Exercise inputs START

Pdcd6 (MGI:MGI:109283)
Organism: Mus musculus
Type: Gene Ontology causal activity model

Annotated activities:
- Pdcd6 acts causally upstream of or within apoptotic process [PMID 8560270]
- Pdcd6 acts causally upstream of or within obsolete positive regulation of cysteine-type endopeptidase activity [PMID 14561754]
- Pdcd6 has protein binding; input Rnf115 [PMID 11591653]
- Pdcd6 has protein binding; input Timm22 [PMID 11591653]
- Pdcd6 has protein binding; input Igfals [PMID 11591653]
- Pdcd6 has protein binding; input Casp9 [PMID 14561754]
- Pdcd6 has protein binding; input Slc41a3 [PMID 11591653]
- Pdcd6 has protein binding; input Casp12 [PMID 14561754]
- (2R,3R,4S,5S)-2,5-bis(3,4-dimethoxyphenyl)-3,4-dimethyloxolane (15.21% inhibition); Homo sapiens [Liu 2019]
- (2R,3S,4S,5S)-2,5-bis(3,4-dimethoxyphenyl)-3,4-dimethyloxolane (7.12% inhibition); Homo sapiens [Liu 2019]
- (2S)-5,7-dihydroxy-6-methoxy-2-phenyl-2,3-dihydro-4H-1-benzopyran-4-one (68.98% inhibition); Homo sapiens [Liu 2019]
- (2S,3R,3aR)-2-(4-hydroperoxy-3-methoxyphenyl)-3a-methoxy-3-methyl-5-(prop-2-en-1-yl)-3,3a-dihydro-1-benzofuran-6(2H)-one (76.89% inhibition); Homo sapiens [Liu 2019]
- (2S,3S)-1-acetoxy-2,3-epoxy-3-(4-nitrophenyl)propane (IC50 is 0.012 mM, preincubation of enzyme with inhibitor decreases the inhibitory effect); Mus musculus [Dietze 1991]
- (2S,3S)-1-benzyloxy-2,3-epoxy-3-(4-nitrophenyl)propane (IC50 is 0.039 mM); Mus musculus [Dietze 1991]
- (2S,3S)-1-ethoxy-2,3-epoxy-3-(4-nitrophenyl)propane (IC50 is 0.012 mM, preincubation of enzyme with inhibitor decreases the inhibitory effect); Mus musculus [Dietze 1991]
- (2S,3S)-2,3-epoxy-3-(4-nitrophenyl)glycidol (IC50 is 0.0016 mM, the S-enantiomer is a 750fold better inhibitor compared to the R-isomer); Mus musculus [Dietze 1991]
- (2S,3S)-3-(4-bromophenyl)glycidol; Mus musculus [Dietze 1991]
- (2S,3S)-3-(4-nitrophenyl)glycidol (preincubation of enzyme with inhibitor increases the inhibitory effect); Mus musculus [Dietze 1991]
- (3-[4-(allyloxy)phenyl]oxiran-2-yl)(phenyl)methanone (IC50 is 0.00029 mM); Homo sapiens [Morisseau 1998]
- (3-[4-(allyloxy)phenyl]oxiran-2-yl)(phenyl)methanone (IC50 is 0.0021 mM); Mus musculus [Morisseau 1998]
- (3-[4-(benzyloxy)phenyl]oxiran-2-yl)(phenyl)methanone (IC50 is 0.00023 mM); Homo sapiens [Morisseau 1998]
- (3-[4-(benzyloxy)phenyl]oxiran-2-yl)(phenyl)methanone (IC50 is 0.00028 mM); Mus musculus [Morisseau 1998]
- (3R)-N-[(1s,2R,3S)-2,3-diphenylcyclopropyl]-3-[(4-fluorobenzene-1-sulfonyl)amino]piperidine-1-carboxamide; Homo sapiens, Rattus norvegicus [Takai 2015]
- (3R)-N-[(1s,2R,3S)-2,3-diphenylcyclopropyl]-3-[(methanesulfonyl)amino]piperidine-1-carboxamide; Homo sapiens, Rattus norvegicus [Takai 2015]
- (4-bromo-3-cyclopropyl-1H-pyrazol-1-yl)acetic acid; Homo sapiens [Amano 2015]
- (4-bromophenyl)(3-phenyloxiran-2-yl)methanone (IC50 is 0.00022 mM); Homo sapiens [Morisseau 1998]
- (4-bromophenyl)(3-phenyloxiran-2-yl)methanone (IC50 is 0.0006 mM); Mus musculus [Morisseau 1998]
- (4-bromophenyl)[3-(2-naphthyl)oxiran-2-yl]methanone (IC50 is 0.00014 mM); Mus musculus [Morisseau 1998]
- (4-bromophenyl)[3-(2-naphthyl)oxiran-2-yl]methanone (IC50 is 0.00018 mM); Homo sapiens [Morisseau 1998]
- (4-fluorophenyl)(3-phenyloxiran-2-yl)methanone (IC50 is 0.00039 mM); Homo sapiens [Morisseau 1998]
- (4-fluorophenyl)(3-phenyloxiran-2-yl)methanone (IC50 is 0.0018 mM); Mus musculus [Morisseau 1998]
- (4-iodophenyl)(3-phenyloxiran-2-yl)methanone (IC50 is 0.00042 mM); Homo sapiens [Morisseau 1998]
- (4-iodophenyl)(3-phenyloxiran-2-yl)methanone (IC50 is 0.0014 mM); Mus musculus [Morisseau 1998]
- (4-methoxyphenyl)(3-phenyloxiran-2-yl)methanone (IC50 is 0.00020 mM); Homo sapiens [Morisseau 1998]
- (4-methoxyphenyl)(3-phenyloxiran-2-yl)methanone (IC50 is 0.00032 mM); Mus musculus [Morisseau 1998]
- (4-methylphenyl)(3-phenyloxiran-2-yl)methanone (IC50 is 0.00023 mM); Homo sapiens [Morisseau 1998]
- (4-methylphenyl)(3-phenyloxiran-2-yl)methanone (IC50 is 0.0017 mM); Mus musculus [Morisseau 1998]
- (4-methylphenyl)[3-(2-naphthyl)oxiran-2-yl]methanol (IC50 is 0.00009 mM); Mus musculus [Morisseau 1998]
- (4-methylphenyl)[3-(2-naphthyl)oxiran-2-yl]methanol (IC50 is 0.00015 mM); Homo sapiens [Morisseau 1998]
- (4-methylphenyl)[3-(2-naphthyl)oxiran-2-yl]methanone (IC50 is 0.00010 mM); Mus musculus [Morisseau 1998]
- (4-methylphenyl)[3-(2-naphthyl)oxiran-2-yl]methanone (IC50 is 0.00019 mM); Homo sapiens [Morisseau 1998]
- (4-nitrophenyl)(3-phenyloxiran-2-yl)methanone (IC50 is 0.00025 mM); Homo sapiens [Morisseau 1998]
- (4-nitrophenyl)(3-phenyloxiran-2-yl)methanone (IC50 is 0.0015 mM); Mus musculus [Morisseau 1998]
- (4Z)-9-[(pentylcarbamoyl)amino]non-4-enoic acid; Bos taurus, Homo sapiens [Falck 2009]
- (5Z)-13-[(pentylcarbamoyl)amino]tridec-5-enoic acid; Bos taurus, Homo sapiens [Falck 2009]
- (8E)-13-[(pentylcarbamoyl)amino]tridec-8-enoic acid; Bos taurus, Homo sapiens [Falck 2009]
- (8Z)-12-[(hexylcarbamoyl)amino]dodec-8-enoic acid; Bos taurus, Homo sapiens [Falck 2009]
- (8Z)-12-[[(pentylcarbamoyl)amino]oxy]dodec-8-enoic acid; Bos taurus, Homo sapiens [Falck 2009]
- (8Z)-13-(4-pentyl-1H-1,2,3-triazol-1-yl)tridec-8-enoic acid; Bos taurus, Homo sapiens [Falck 2009]
- (8Z)-13-(5-pentyl-4,5-dihydro-1,3-oxazol-2-yl)tridec-8-enoic acid; Bos taurus, Homo sapiens [Falck 2009]
- (8Z)-13-(5-pentylfuran-2-yl)tridec-8-enoic acid; Bos taurus, Homo sapiens [Falck 2009]
- (8Z)-13-(heptanoylamino)tridec-8-enoic acid; Bos taurus, Homo sapiens [Falck 2009]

Exercise inputs END

# [Try it]
Every line above is to be transcribed exactly, with nothing missed.

# [Response to the exercise]
Pdcd6 (MGI:MGI:109283)
Organism: Mus musculus
Type: Gene Ontology causal activity model

Annotated activities:
- Pdcd6 acts causally upstream of or within apoptotic process [PMID 8560270]
- Pdcd6 acts causally upstream of or within obsolete positive regulation of cysteine-type endopeptidase activity [PMID 14561754]
- Pdcd6 has protein binding; input Rnf115 [PMID 11591653]
- Pdcd6 has protein binding; input Timm22 [PMID 11591653]
- Pdcd6 has protein binding; input Igfals [PMID 11591653]
- Pdcd6 has protein binding; input Casp9 [PMID 14561754]
- Pdcd6 has protein binding; input Slc41a3 [PMID 11591653]
- Pdcd6 has protein binding; input Casp12 [PMID 14561754]
- (2R,3R,4S,5S)-2,5-bis(3,4-dimethoxyphenyl)-3,4-dimethyloxolane (15.21% inhibition); Homo sapiens [Liu 2019]
- (2R,3S,4S,5S)-2,5-bis(3,4-dimethoxyphenyl)-3,4-dimethyloxolane (7.12% inhibition); Homo sapiens [Liu 2019]
- (2S)-5,7-dihydroxy-6-methoxy-2-phenyl-2,3-dihydro-4H-1-benzopyran-4-one (68.98% inhibition); Homo sapiens [Liu 2019]
- (2S,3R,3aR)-2-(4-hydroperoxy-3-methoxyphenyl)-3a-methoxy-3-methyl-5-(prop-2-en-1-yl)-3,3a-dihydro-1-benzofuran-6(2H)-one (76.89% inhibition); Homo sapiens [Liu 2019]
- (2S,3S)-1-acetoxy-2,3-epoxy-3-(4-nitrophenyl)propane (IC50 is 0.012 mM, preincubation of enzyme with inhibitor decreases the inhibitory effect); Mus musculus [Dietze 1991]
- (2S,3S)-1-benzyloxy-2,3-epoxy-3-(4-nitrophenyl)propane (IC50 is 0.039 mM); Mus musculus [Dietze 1991]
- (2S,3S)-1-ethoxy-2,3-epoxy-3-(4-nitrophenyl)propane (IC50 is 0.012 mM, preincubation of enzyme with inhibitor decreases the inhibitory effect); Mus musculus [Dietze 1991]
- (2S,3S)-2,3-epoxy-3-(4-nitrophenyl)glycidol (IC50 is 0.0016 mM, the S-enantiomer is a 750fold better inhibitor compared to the R-isomer); Mus musculus [Dietze 1991]
- (2S,3S)-3-(4-bromophenyl)glycidol; Mus musculus [Dietze 1991]
- (2S,3S)-3-(4-nitrophenyl)glycidol (preincubation of enzyme with inhibitor increases the inhibitory effect); Mus musculus [Dietze 1991]
- (3-[4-(allyloxy)phenyl]oxiran-2-yl)(phenyl)methanone (IC50 is 0.00029 mM); Homo sapiens [Morisseau 1998]
- (3-[4-(allyloxy)phenyl]oxiran-2-yl)(phenyl)methanone (IC50 is 0.0021 mM); Mus musculus [Morisseau 1998]
- (3-[4-(benzyloxy)phenyl]oxiran-2-yl)(phenyl)methanone (IC50 is 0.00023 mM); Homo sapiens [Morisseau 1998]
- (3-[4-(benzyloxy)phenyl]oxiran-2-yl)(phenyl)methanone (IC50 is 0.00028 mM); Mus musculus [Morisseau 1998]
- (3R)-N-[(1s,2R,3S)-2,3-diphenylcyclopropyl]-3-[(4-fluorobenzene-1-sulfonyl)amino]piperidine-1-carboxamide; Homo sapiens, Rattus norvegicus [Takai 2015]
- (3R)-N-[(1s,2R,3S)-2,3-diphenylcyclopropyl]-3-[(methanesulfonyl)amino]piperidine-1-carboxamide; Homo sapiens, Rattus norvegicus [Takai 2015]
- (4-bromo-3-cyclopropyl-1H-pyrazol-1-yl)acetic acid; Homo sapiens [Amano 2015]
- (4-bromophenyl)(3-phenyloxiran-2-yl)methanone (IC50 is 0.00022 mM); Homo sapiens [Morisseau 1998]
- (4-bromophenyl)(3-phenyloxiran-2-yl)methanone (IC50 is 0.0006 mM); Mus musculus [Morisseau 1998]
- (4-bromophenyl)[3-(2-naphthyl)oxiran-2-yl]methanone (IC50 is 0.00014 mM); Mus musculus [Morisseau 1998]
- (4-bromophenyl)[3-(2-naphthyl)oxiran-2-yl]methanone (IC50 is 0.00018 mM); Homo sapiens [Morisseau 1998]
- (4-fluorophenyl)(3-phenyloxiran-2-yl)methanone (IC50 is 0.00039 mM); Homo sapiens [Morisseau 1998]
- (4-fluorophenyl)(3-phenyloxiran-2-yl)methanone (IC50 is 0.0018 mM); Mus musculus [Morisseau 1998]
- (4-iodophenyl)(3-phenyloxiran-2-yl)methanone (IC50 is 0.00042 mM); Homo sapiens [Morisseau 1998]
- (4-iodophenyl)(3-phenyloxiran-2-yl)methanone (IC50 is 0.0014 mM); Mus musculus [Morisseau 1998]
- (4-methoxyphenyl)(3-phenyloxiran-2-yl)methanone (IC50 is 0.00020 mM); Homo sapiens [Morisseau 1998]
- (4-methoxyphenyl)(3-phenyloxiran-2-yl)methanone (IC50 is 0.00032 mM); Mus musculus [Morisseau 1998]
- (4-methylphenyl)(3-phenyloxiran-2-yl)methanone (IC50 is 0.00023 mM); Homo sapiens [Morisseau 1998]
- (4-methylphenyl)(3-phenyloxiran-2-yl)methanone (IC50 is 0.0017 mM); Mus musculus [Morisseau 1998]
- (4-methylphenyl)[3-(2-naphthyl)oxiran-2-yl]methanol (IC50 is 0.00009 mM); Mus musculus [Morisseau 1998]
- (4-methylphenyl)[3-(2-naphthyl)oxiran-2-yl]methanol (IC50 is 0.00015 mM); Homo sapiens [Morisseau 1998]
- (4-methylphenyl)[3-(2-naphthyl)oxiran-2-yl]methanone (IC50 is 0.00010 mM); Mus musculus [Morisseau 1998]
- (4-methylphenyl)[3-(2-naphthyl)oxiran-2-yl]methanone (IC50 is 0.00019 mM); Homo sapiens [Morisseau 1998]
- (4-nitrophenyl)(3-phenyloxiran-2-yl)methanone (IC50 is 0.00025 mM); Homo sapiens [Morisseau 1998]
- (4-nitrophenyl)(3-phenyloxiran-2-yl)methanone (IC50 is 0.0015 mM); Mus musculus [Morisseau 1998]
- (4Z)-9-[(pentylcarbamoyl)amino]non-4-enoic acid; Bos taurus, Homo sapiens [Falck 2009]
- (5Z)-13-[(pentylcarbamoyl)amino]tridec-5-enoic acid; Bos taurus, Homo sapiens [Falck 2009]
- (8E)-13-[(pentylcarbamoyl)amino]tridec-8-enoic acid; Bos taurus, Homo sapiens [Falck 2009]
- (8Z)-12-[(hexylcarbamoyl)amino]dodec-8-enoic acid; Bos taurus, Homo sapiens [Falck 2009]
- (8Z)-12-[[(pentylcarbamoyl)amino]oxy]dodec-8-enoic acid; Bos taurus, Homo sapiens [Falck 2009]
- (8Z)-13-(4-pentyl-1H-1,2,3-triazol-1-yl)tridec-8-enoic acid; Bos taurus, Homo sapiens [Falck 2009]
- (8Z)-13-(5-pentyl-4,5-dihydro-1,3-oxazol-2-yl)tridec-8-enoic acid; Bos taurus, Homo sapiens [Falck 2009]
- (8Z)-13-(5-pentylfuran-2-yl)tridec-8-enoic acid; Bos taurus, Homo sapiens [Falck 2009]
- (8Z)-13-(heptanoylamino)tridec-8-enoic acid; Bos taurus, Homo sapiens [Falck 2009]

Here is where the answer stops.